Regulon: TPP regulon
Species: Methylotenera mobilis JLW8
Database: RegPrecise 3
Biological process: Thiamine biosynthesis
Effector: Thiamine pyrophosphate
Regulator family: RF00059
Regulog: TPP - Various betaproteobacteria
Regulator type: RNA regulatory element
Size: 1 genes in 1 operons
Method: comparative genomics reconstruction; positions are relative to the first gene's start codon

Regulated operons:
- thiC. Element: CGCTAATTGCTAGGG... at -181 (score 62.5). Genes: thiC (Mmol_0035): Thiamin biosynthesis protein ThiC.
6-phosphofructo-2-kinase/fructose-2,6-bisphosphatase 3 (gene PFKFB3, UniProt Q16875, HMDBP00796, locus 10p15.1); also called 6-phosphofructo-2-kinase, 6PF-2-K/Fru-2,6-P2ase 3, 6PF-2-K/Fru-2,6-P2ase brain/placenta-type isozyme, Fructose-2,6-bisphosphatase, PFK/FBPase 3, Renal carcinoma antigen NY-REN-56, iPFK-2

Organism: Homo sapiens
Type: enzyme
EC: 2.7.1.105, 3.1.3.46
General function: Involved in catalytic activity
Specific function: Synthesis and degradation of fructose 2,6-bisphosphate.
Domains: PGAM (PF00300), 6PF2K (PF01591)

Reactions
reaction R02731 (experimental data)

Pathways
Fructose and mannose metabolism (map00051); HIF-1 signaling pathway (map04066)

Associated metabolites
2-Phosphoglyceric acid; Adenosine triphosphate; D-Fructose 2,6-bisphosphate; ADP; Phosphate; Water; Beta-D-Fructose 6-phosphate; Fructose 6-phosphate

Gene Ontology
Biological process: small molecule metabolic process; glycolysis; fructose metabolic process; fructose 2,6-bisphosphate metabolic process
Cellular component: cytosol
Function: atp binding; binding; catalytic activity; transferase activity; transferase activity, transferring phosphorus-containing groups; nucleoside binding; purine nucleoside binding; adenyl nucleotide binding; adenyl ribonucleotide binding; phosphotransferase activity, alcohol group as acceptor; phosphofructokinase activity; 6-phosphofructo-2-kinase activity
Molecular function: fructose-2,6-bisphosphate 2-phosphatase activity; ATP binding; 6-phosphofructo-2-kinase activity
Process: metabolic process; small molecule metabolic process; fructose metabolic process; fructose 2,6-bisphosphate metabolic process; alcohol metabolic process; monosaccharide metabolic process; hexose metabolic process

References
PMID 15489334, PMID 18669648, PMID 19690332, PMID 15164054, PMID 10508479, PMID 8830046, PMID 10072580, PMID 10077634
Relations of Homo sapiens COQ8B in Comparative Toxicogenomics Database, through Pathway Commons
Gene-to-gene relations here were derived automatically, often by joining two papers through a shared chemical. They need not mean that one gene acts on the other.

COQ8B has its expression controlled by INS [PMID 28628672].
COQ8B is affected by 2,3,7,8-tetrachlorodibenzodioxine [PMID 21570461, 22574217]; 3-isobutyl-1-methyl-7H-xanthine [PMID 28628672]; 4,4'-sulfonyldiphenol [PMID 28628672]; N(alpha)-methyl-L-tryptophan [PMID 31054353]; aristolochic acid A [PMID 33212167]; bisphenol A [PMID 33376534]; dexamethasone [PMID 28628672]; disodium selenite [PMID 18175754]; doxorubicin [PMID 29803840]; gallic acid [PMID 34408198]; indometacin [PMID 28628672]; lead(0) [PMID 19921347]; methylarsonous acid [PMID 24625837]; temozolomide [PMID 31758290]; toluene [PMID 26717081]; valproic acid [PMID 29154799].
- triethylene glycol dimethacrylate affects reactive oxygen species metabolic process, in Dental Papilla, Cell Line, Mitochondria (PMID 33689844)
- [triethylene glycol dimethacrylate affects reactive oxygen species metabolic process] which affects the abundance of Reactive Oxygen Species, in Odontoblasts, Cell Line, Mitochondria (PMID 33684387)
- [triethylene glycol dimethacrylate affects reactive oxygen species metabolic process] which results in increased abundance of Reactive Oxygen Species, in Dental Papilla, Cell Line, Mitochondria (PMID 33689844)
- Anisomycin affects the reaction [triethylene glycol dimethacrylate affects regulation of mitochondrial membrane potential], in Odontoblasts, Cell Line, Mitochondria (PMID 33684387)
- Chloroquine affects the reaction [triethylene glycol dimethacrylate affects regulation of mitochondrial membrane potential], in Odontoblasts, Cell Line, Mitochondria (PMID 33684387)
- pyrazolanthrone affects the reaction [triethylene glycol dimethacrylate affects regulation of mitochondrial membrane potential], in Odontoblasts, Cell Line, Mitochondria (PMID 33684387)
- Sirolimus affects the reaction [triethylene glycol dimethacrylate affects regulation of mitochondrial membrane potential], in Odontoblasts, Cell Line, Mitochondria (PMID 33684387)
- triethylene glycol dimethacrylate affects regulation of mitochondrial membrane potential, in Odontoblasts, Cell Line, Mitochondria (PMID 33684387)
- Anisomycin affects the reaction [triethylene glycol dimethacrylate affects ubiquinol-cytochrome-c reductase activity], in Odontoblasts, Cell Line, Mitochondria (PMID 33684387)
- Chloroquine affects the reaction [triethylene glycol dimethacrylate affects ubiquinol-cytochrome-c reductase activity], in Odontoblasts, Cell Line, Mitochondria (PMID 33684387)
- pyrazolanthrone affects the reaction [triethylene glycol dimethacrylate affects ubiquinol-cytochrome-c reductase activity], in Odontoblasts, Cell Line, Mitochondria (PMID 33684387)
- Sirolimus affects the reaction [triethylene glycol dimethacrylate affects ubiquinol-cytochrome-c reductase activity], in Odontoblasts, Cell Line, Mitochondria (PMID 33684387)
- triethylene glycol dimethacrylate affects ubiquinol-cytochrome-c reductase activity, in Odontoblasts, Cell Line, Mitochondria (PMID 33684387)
--------------------
(PROBLEM DESCRIPTION) Tally the lines of the material that include "potential". Only the total should be given.

(EXERCISE SOLUTION) 5